A general method to determine the roulette using any two curves, rolling and fixed, seems to be presented here:


I can follow the theoretical description. The curves are parameterized in the complex plain. This is convenient because complex multiplication is essentially a rotation and the roulette is determined by a rotation and a translation determined by aligning the tangents.

Also, the example presented, which is a rolling line over a fixed catenary, does indeed generate a variety of roulettes based on a variable parameter p.

But I am stuck in determining how to align the tangents for two general curves. The tangents are aligned when |f'(t)| = |r'(t)|.
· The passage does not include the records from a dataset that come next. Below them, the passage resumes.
Organism: Singulisphaera acidiphila DSM 18658. Proteins placed by automatic annotation (unreviewed entries).

Sub-pathway: 7,8-dihydrofolate from 2-amino-4-hydroxy-6-hydroxymethyl-7,8-dihydropteridine diphosphate and 4-aminobenzoate
Step 1 of 2: dihydropteroate synthase (EC 2.5.1.15). Genes: Sinac_6820 (L0DNF2)
  (7,8-dihydropterin-6-yl)methyl diphosphate + 4-aminobenzoate = 7,8-dihydropteroate + diphosphate [RHEA:19949]

Sub-pathway: 5,6,7,8-tetrahydrofolate from 7,8-dihydrofolate
Step 1 of 1: dihydrofolate reductase (EC 1.5.1.3). Genes: Sinac_3576 (L0DGN0)
  (6S)-5,6,7,8-tetrahydrofolate + NADP(+) = 7,8-dihydrofolate + NADPH + H(+) [RHEA:15009]

Not placed at a step:
Other members. Genes: Sinac_5497 (L0DJS0)

Pathway: tetrahydrofolate biosynthesis (cofactor biosynthesis) in Singulisphaera acidiphila DSM 18658.
Tetrahydrofolate biosynthesis in Metarhizium guizhouense ARSEF 977

Class: Cofactor biosynthesis. Proteins placed by automatic annotation (unreviewed entries).

Sub-pathway: 4-aminobenzoate from chorismate
Step 1 of 2: aminodeoxychorismate synthase (EC 2.6.1.85). Genes: MGU_00895 (A0A0B4IC13)
  chorismate + L-glutamine = 4-amino-4-deoxychorismate + L-glutamate [RHEA:11672]

Sub-pathway: 7,8-dihydrofolate from 2-amino-4-hydroxy-6-hydroxymethyl-7,8-dihydropteridine diphosphate and 4-aminobenzoate
Step 1 of 2: dihydropteroate synthase (EC 2.5.1.15); 2-amino-4-hydroxy-6-hydroxymethyldihydropteridine diphosphokinase (EC 2.7.6.3); dihydroneopterin aldolase (EC 4.1.2.25). Genes: MGU_01104 (A0A0B4H9V9)
  (7,8-dihydropterin-6-yl)methyl diphosphate + 4-aminobenzoate = 7,8-dihydropteroate + diphosphate [RHEA:19949]
  6-hydroxymethyl-7,8-dihydropterin + ATP = (7,8-dihydropterin-6-yl)methyl diphosphate + AMP + H(+) [RHEA:11412]
  7,8-dihydroneopterin = 6-hydroxymethyl-7,8-dihydropterin + glycolaldehyde [RHEA:10540]
Tetrahydrofolate biosynthesis in Pontibacter chinhatensis

Class: Cofactor biosynthesis. Proteins placed by automatic annotation (unreviewed entries).

Sub-pathway: 2-amino-4-hydroxy-6-hydroxymethyl-7,8-dihydropteridine diphosphate from 7,8-dihydroneopterin triphosphate
Step 3 of 4: dihydroneopterin aldolase (EC 4.1.2.25). Genes: SAMN05421739_10453 (A0A1I2V698)
  7,8-dihydroneopterin = 6-hydroxymethyl-7,8-dihydropterin + glycolaldehyde [RHEA:10540]

Sub-pathway: 5,6,7,8-tetrahydrofolate from 7,8-dihydrofolate
Step 1 of 1: dihydrofolate reductase (EC 1.5.1.3). Genes: SAMN05421739_101967 (A0A1I2PEF9)
  (6S)-5,6,7,8-tetrahydrofolate + NADP(+) = 7,8-dihydrofolate + NADPH + H(+) [RHEA:15009]

Not placed at a step:
Other members. Genes: SAMN05421739_101913 (A0A1I2P1Y5)
Tetrahydrofolate biosynthesis in Rhodococcus oxybenzonivorans

Class: Cofactor biosynthesis. Proteins placed by automatic annotation (unreviewed entries).

Sub-pathway: 2-amino-4-hydroxy-6-hydroxymethyl-7,8-dihydropteridine diphosphate from 7,8-dihydroneopterin triphosphate
Step 3 of 4: dihydroneopterin aldolase (EC 4.1.2.25); 7,8-dihydroneopterin oxygenase (EC 1.13.11.81). Genes: CBI38_03615 (A0A2S2BQF3)
  7,8-dihydroneopterin = 6-hydroxymethyl-7,8-dihydropterin + glycolaldehyde [RHEA:10540]
  7,8-dihydroneopterin + O2 = 7,8-dihydroxanthopterin + glycolaldehyde + formate + H(+) [RHEA:45332]
Step 4 of 4: 2-amino-4-hydroxy-6-hydroxymethyldihydropteridine diphosphokinase (EC 2.7.6.3). Genes: CBI38_03620 (A0A2S2BQD4)
  6-hydroxymethyl-7,8-dihydropterin + ATP = (7,8-dihydropterin-6-yl)methyl diphosphate + AMP + H(+) [RHEA:11412]

Sub-pathway: 7,8-dihydrofolate from 2-amino-4-hydroxy-6-hydroxymethyl-7,8-dihydropteridine diphosphate and 4-aminobenzoate
Step 1 of 2: dihydropteroate synthase (EC 2.5.1.15). Genes: CBI38_03610 (A0A2S2BQ78), CBI38_23435 (A0A2S2BZJ0)
  (7,8-dihydropterin-6-yl)methyl diphosphate + 4-aminobenzoate = 7,8-dihydropteroate + diphosphate [RHEA:19949]

Sub-pathway: 5,6,7,8-tetrahydrofolate from 7,8-dihydrofolate
Step 1 of 1: dihydrofolate reductase (EC 1.5.1.3). Genes: CBI38_06990 (A0A2S2BRZ4)
  (6S)-5,6,7,8-tetrahydrofolate + NADP(+) = 7,8-dihydrofolate + NADPH + H(+) [RHEA:15009]

Not placed at a step:
Other members. Genes: CBI38_20905 (A0A2S2C477)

In the given example, the parameterization for the line is chosen as sinh(t) based on the parameterization for the catenary so that |f'(t)| = |r'(t)|. IOW, given the parameterization for the catenary, a parameterization for the line is determined so that |f'(t)| = |r'(t)|.

I can't understand how this process of aligning tangents can be extended to two general curves.

For example, lets assume that the fixed curve is a general parabola, which is parameterized as z(t) = t + A*t^2*i.

Let's also assume that the rolling curve is a circle of radius R: z(t) = R * exp(t*i) = R*cos(t) + i*R*sin(t).

In this case, however, |f'(t)| = sqrt(4*A^2*t^2+1) and |r'(t)| = R which are not equal.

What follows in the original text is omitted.